Menyatakan, “Masakan kami mencuri emas dan perak dari rumah tuanmu?” Juga
menyatakan kepada siapa piala itu didapat, biarlah ia mati, dan kami akan jadi
budak kalian.
Utusan
Yusuf tidak menginginkan kematian mereka, hanya berkata kepada siapa piala itu
dapat, dia lah yang jadi budak tuanku. Akhirnya dilakukan pemeriksaan, dan
benar terdapat pada Benyamin, adiknya yang bungsu. Mereka kembali ke kota, dan
bertemu Yusuf. Yehuda langsung menyampaikan pembelaannya tentang Benyamin
adiknya. Bagaimana mereka tidak bisa berkutik lagi, Allah telah menunjukkan
kesalahan masa lalu kami, dan harus menanggung nya sekarang. Kami hanya bisa menjadi hamba budak?
Yusuf
menolak usul Yehuda, tidak, cukup bagi siapa yang kedapatan piala itu, dialah
yang jadi budakku. Yehuda kembali lagi tampil dan menyatakan bagaimana
perjalanan mereka sebelum sampai ke Mesir. Bagaimana atas perintah tuanku,
untuk harus membawa Benyamin serta, kalau tidak jangan datang ke Mesir?

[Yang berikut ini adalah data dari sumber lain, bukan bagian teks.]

2962. photosystem II, EC 1.10.3.9
   2 H2O, water [chloroplast] + 4 H+, proton [chloroplast] + 4 Photon [chloroplast] + 2 Plastoquinone-9 [chloroplast] + 0.00847227 prot_G00024 [chloroplast] + 0.00585607 prot_G00137 [chloroplast] + 0.00852701 prot_G00232 [chloroplast] + 0.0043989 prot_G00284 [chloroplast] + 0.00411388 prot_G00503 [chloroplast] + 0.00354605 prot_G00579 [chloroplast] + 0.0105973 prot_G00800 [chloroplast] + 0.00334461 prot_G00816 [chloroplast] + 0.00721216 prot_G01079 [chloroplast] + 0.0106965 prot_G01588 [chloroplast] + 0.0266649 prot_G01619 [chloroplast] + 0.0033811 prot_G01722 [chloroplast] + 0.0170967 prot_G01731 [chloroplast] + 0.0144323 prot_P56761 [chloroplast] + 0.00342562 prot_P56779 [chloroplast] + 0.00150243 prot_P56781 [chloroplast] + 0.0025454 prot_P56782 [chloroplast] + 0.00239724 prot_P56790 [chloroplast] + 0.00163125 prot_P60129 [chloroplast] + 0.00139477 prot_P61839 [chloroplast] + 0.00161446 prot_P62095 [chloroplast] + 0.00152104 prot_P62100 [chloroplast] + 0.00138054 prot_P62109 [chloroplast] + 0.00172321 prot_P62113 [chloroplast] -> O2, oxygen [chloroplast] + 4 H+, proton [thylakoidLumen] + 2 Plastoquinol-9 [chloroplast]
   Genes: ATTanz_1_CG10360 and ATTanz_1_CG10500 and ATTanz_1_CG11450 and ATTanz_1_CG11460 and ATTanz_1_1G15490 and ATTanz_1_1G42390 and ATTanz_1_1G59910 and ATTanz_1_1G70640 and ATTanz_1_2G14190 and ATTanz_1_2G29960 and ATTanz_1_3G30260 and ATTanz_1_3G46540 and ATTanz_1_4G28350 and AtCg00070 and AtCg00080 and AtCg00220 and AtCg00270 and AtCg00300 and AtCg00550 and AtCg00560 and AtCg00570 and AtCg00580 and AtCg00690 and AtCg00700
   KEGG R09503; MetaNetX MNXR112923

2963. photosystem II, EC 1.10.3.9
   2 H2O, water [chloroplast] + 4 H+, proton [chloroplast] + 4 Photon [chloroplast] + 2 Plastoquinone-9 [chloroplast] + 0.00847227 prot_G00024 [chloroplast] + 0.00585607 prot_G00137 [chloroplast] + 0.00852701 prot_G00232 [chloroplast] + 0.0043989 prot_G00284 [chloroplast] + 0.00411388 prot_G00503 [chloroplast] + 0.00354605 prot_G00579 [chloroplast] + 0.0105973 prot_G00800 [chloroplast] + 0.00334461 prot_G00816 [chloroplast] + 0.00721216 prot_G01079 [chloroplast] + 0.0106965 prot_G01588 [chloroplast] + 0.0266649 prot_G01696 [chloroplast] + 0.0170967 prot_G01731 [chloroplast] + 0.0033811 prot_G01765 [chloroplast] + 0.0144323 prot_P56761 [chloroplast] + 0.00342562 prot_P56779 [chloroplast] + 0.00150243 prot_P56781 [chloroplast] + 0.0025454 prot_P56782 [chloroplast] + 0.00239724 prot_P56790 [chloroplast] + 0.00163125 prot_P60129 [chloroplast] + 0.00139477 prot_P61839 [chloroplast] + 0.00161446 prot_P62095 [chloroplast] + 0.00152104 prot_P62100 [chloroplast] + 0.00138054 prot_P62109 [chloroplast] + 0.00172321 prot_P62113 [chloroplast] -> O2, oxygen [chloroplast] + 4 H+, proton [thylakoidLumen] + 2 Plastoquinol-9 [chloroplast]
   Genes: ATTanz_1_CG10360 and ATTanz_1_CG10590 and ATTanz_1_CG11360 and ATTanz_1_CG11450 and ATTanz_1_1G15490 and ATTanz_1_1G42390 and ATTanz_1_1G59910 and ATTanz_1_1G70640 and ATTanz_1_2G14190 and ATTanz_1_2G29960 and ATTanz_1_3G30260 and ATTanz_1_3G46540 and ATTanz_1_4G28350 and AtCg00070 and AtCg00080 and AtCg00220 and AtCg00270 and AtCg00300 and AtCg00550 and AtCg00560 and AtCg00570 and AtCg00580 and AtCg00690 and AtCg00700
   KEGG R09503; MetaNetX MNXR112923
Pyrimidine synthesis in Haemophilus influenzae R2846
Subsystem of AGORA2 Haemophilus influenzae R2846, a genome-scale metabolic model of Haemophilus influenzae R2846, version 2.01. It holds 21 reactions and 15 genes.
Reactions are grouped by the subsystem they have in other AGORA2 strains.

- ATP + L-glutamine + H2O + UTP → ADP + CTP + L-glutamate + 2 H+ + phosphate in the cytoplasm. CTP Synthase (Glutamine) (EC 6.3.4.2), encoded by 262727.7.1283_19.peg.
- (S)-dihydroorotate + Ubiquinone-8 → Orotate + Ubiquinol-8 in the cytoplasm. dihydoorotic acid dehydrogenase (quinone8) (EC 1.3.5.2), encoded by 262727.7.877_7.peg.
- Orotate + 5-Phospho-alpha-D-ribose 1-diphosphate → Orotidine 5-phosphate + Diphosphate in the cytoplasm. Orotidine-5-phosphate pyrophosphate phosphoribosyltransferase (EC 2.4.2.10), encoded by 262727.7.314_13.peg.
- H+ + Orotidine 5-phosphate → CO2 + UMP in the cytoplasm. Orotidine-5-Phosphate Decarboxylase (EC 4.1.1.23), encoded by 262727.7.737_14.peg.
- (S)-dihydroorotate + Menaquinone 8 → Menaquinol 8 + Orotate in the cytoplasm. dihydroorotic acid (menaquinone-8) (EC 1.3.5.2), encoded by 262727.7.877_7.peg.
- GTP + Thymidine → dTMP + GDP + H+ in the cytoplasm. thymidine kinase GTPThymidine (EC 2.7.1.21), no gene assigned.
- ATP + Uridine → ADP + H+ + UMP in the cytoplasm. Uridine Kinase (ATP:Uridine) (EC 2.7.1.213, 2.7.1.48), encoded by g.545.peg.1733 or g.545.peg.1446.
- Cytidine + dCTP → CMP + dCDP + H+ in the cytoplasm. cytidine kinase (dCTP:Cytidine) (EC 2.7.1.48), encoded by g.545.peg.1733 or g.545.peg.1446.
- Cytidine + dUTP → CMP + dUDP + H+ in the cytoplasm. cytidine kinase (dUTP:Cytidine) (EC 2.7.1.48), encoded by g.545.peg.1733 or g.545.peg.1446.
- Cytidine + dATP → CMP + dADP + H+ in the cytoplasm. cytidine kinase (dATP:Cytidine) (EC 2.7.1.48), encoded by g.545.peg.1733 or g.545.peg.1446.
- Cytidine + dGTP → CMP + dGDP + H+ in the cytoplasm. cytidine kinase (dGTP:Cytidine) (EC 2.7.1.48), encoded by g.545.peg.1733 or g.545.peg.1446.
- Cytidine + dTTP → CMP + dTDP + H+ in the cytoplasm. cytidine kinase (dTTP:Cytidine) (EC 2.7.1.48), encoded by g.545.peg.1733 or g.545.peg.1446.
- GTP + Uridine → GDP + H+ + UMP in the cytoplasm. uridine kinase (GTP:Uridine) (EC 2.7.1.48), encoded by g.545.peg.1733 or g.545.peg.1446.
- ITP(3-) + Uridine → H+ + IDP(3-) + UMP in the cytoplasm. uridine kinase (ITP:Uridine) (EC 2.7.1.48), encoded by g.545.peg.1733 or g.545.peg.1446.
- Uridine + UTP → H+ + UDP + UMP in the cytoplasm. uridine kinase (UTP:Uridine) (EC 2.7.1.48), encoded by g.545.peg.1733 or g.545.peg.1446.
- dCTP + Uridine → dCDP + H+ + UMP in the cytoplasm. uridine kinase (dCTP:Uridine) (EC 2.7.1.48), encoded by g.545.peg.1733 or g.545.peg.1446.
- dUTP + Uridine → dUDP + H+ + UMP in the cytoplasm. uridine kinase (dUTP:Uridine) (EC 2.7.1.48), encoded by g.545.peg.1733 or g.545.peg.1446.
- dATP + Uridine → dADP + H+ + UMP in the cytoplasm. uridine kinase (dATP:Uridine) (EC 2.7.1.48), encoded by g.545.peg.1733 or g.545.peg.1446.
- dGTP + Uridine → dGDP + H+ + UMP in the cytoplasm. uridine kinase (dGTP:Uridine) (EC 2.7.1.48), encoded by g.545.peg.1733 or g.545.peg.1446.
- dTTP + Uridine → dTDP + H+ + UMP in the cytoplasm. uridine kinase (dTTP:Uridine) (EC 2.7.1.48), encoded by g.545.peg.1733 or g.545.peg.1446.
- alpha-D-Ribose 5-phosphate + uracil ⇌ H2O + Pseudouridine 5-phosphate in the cytoplasm. yUMP synthetase (EC 4.2.1.70), encoded by (g.545.peg.1424 and g.545.peg.72) or (g.545.peg.1615 and g.545.peg.223 and (g.545.peg.1441 or g.545.peg.1016) and g.545.peg.68 and g.545.peg.1080 and g.545.peg.681).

Akhirnya aku, menjamin keselamatan Benyamin, bahwa dia harus kembali, biarkan
aku menanggung resikonya. Ayahku setuju dan mengambil resiko terberat itu. Aku
tidak ingin ayahku turun kedunia orang mati. Biarlah aku yang ditahan dan jadi
budak. Masakan aku pulang dan tidak membawa adikku?
Apa
pelajaran dari perikop ini kepada kita? Pertama, saat berani berjanji, harus
berani juga untuk menepati tiap-tiap perkataan kita itu. Jangan menjadi orang
yang ingkar janji. Apapun resiko yang sudah kita sampaikan, dan seberapa pun
harganya demi keselamatan orang lain, kita tetap ambil resiko itu dan menjadi
orang yang tepat janji. Seperti Yehuda, yang berani ambil resiko dan terus
melakukan pembelaan kepada adiknya. Dia tidak diam, dan tidak menginginkan
kecelakaan ayahnya, dan biarlah dia sendiri yang menanggung semuanya itu sesuai
dengan perkataannya sebelumnya.
Kedua,
mari menuntaskan pekerjaan dan tanggung jawab yang sudah dipercayakan kepada
kita. Sebab itu juga menunjukkan siapa karakter kita yang sebenarnya. Sekecil
apapun pekerjaan dan tanggungjawab yang kita emban, ketika kita sudah
menyelesaikan, maka kita menjadi orang-orang yang bernilai baik di mata Tuhan.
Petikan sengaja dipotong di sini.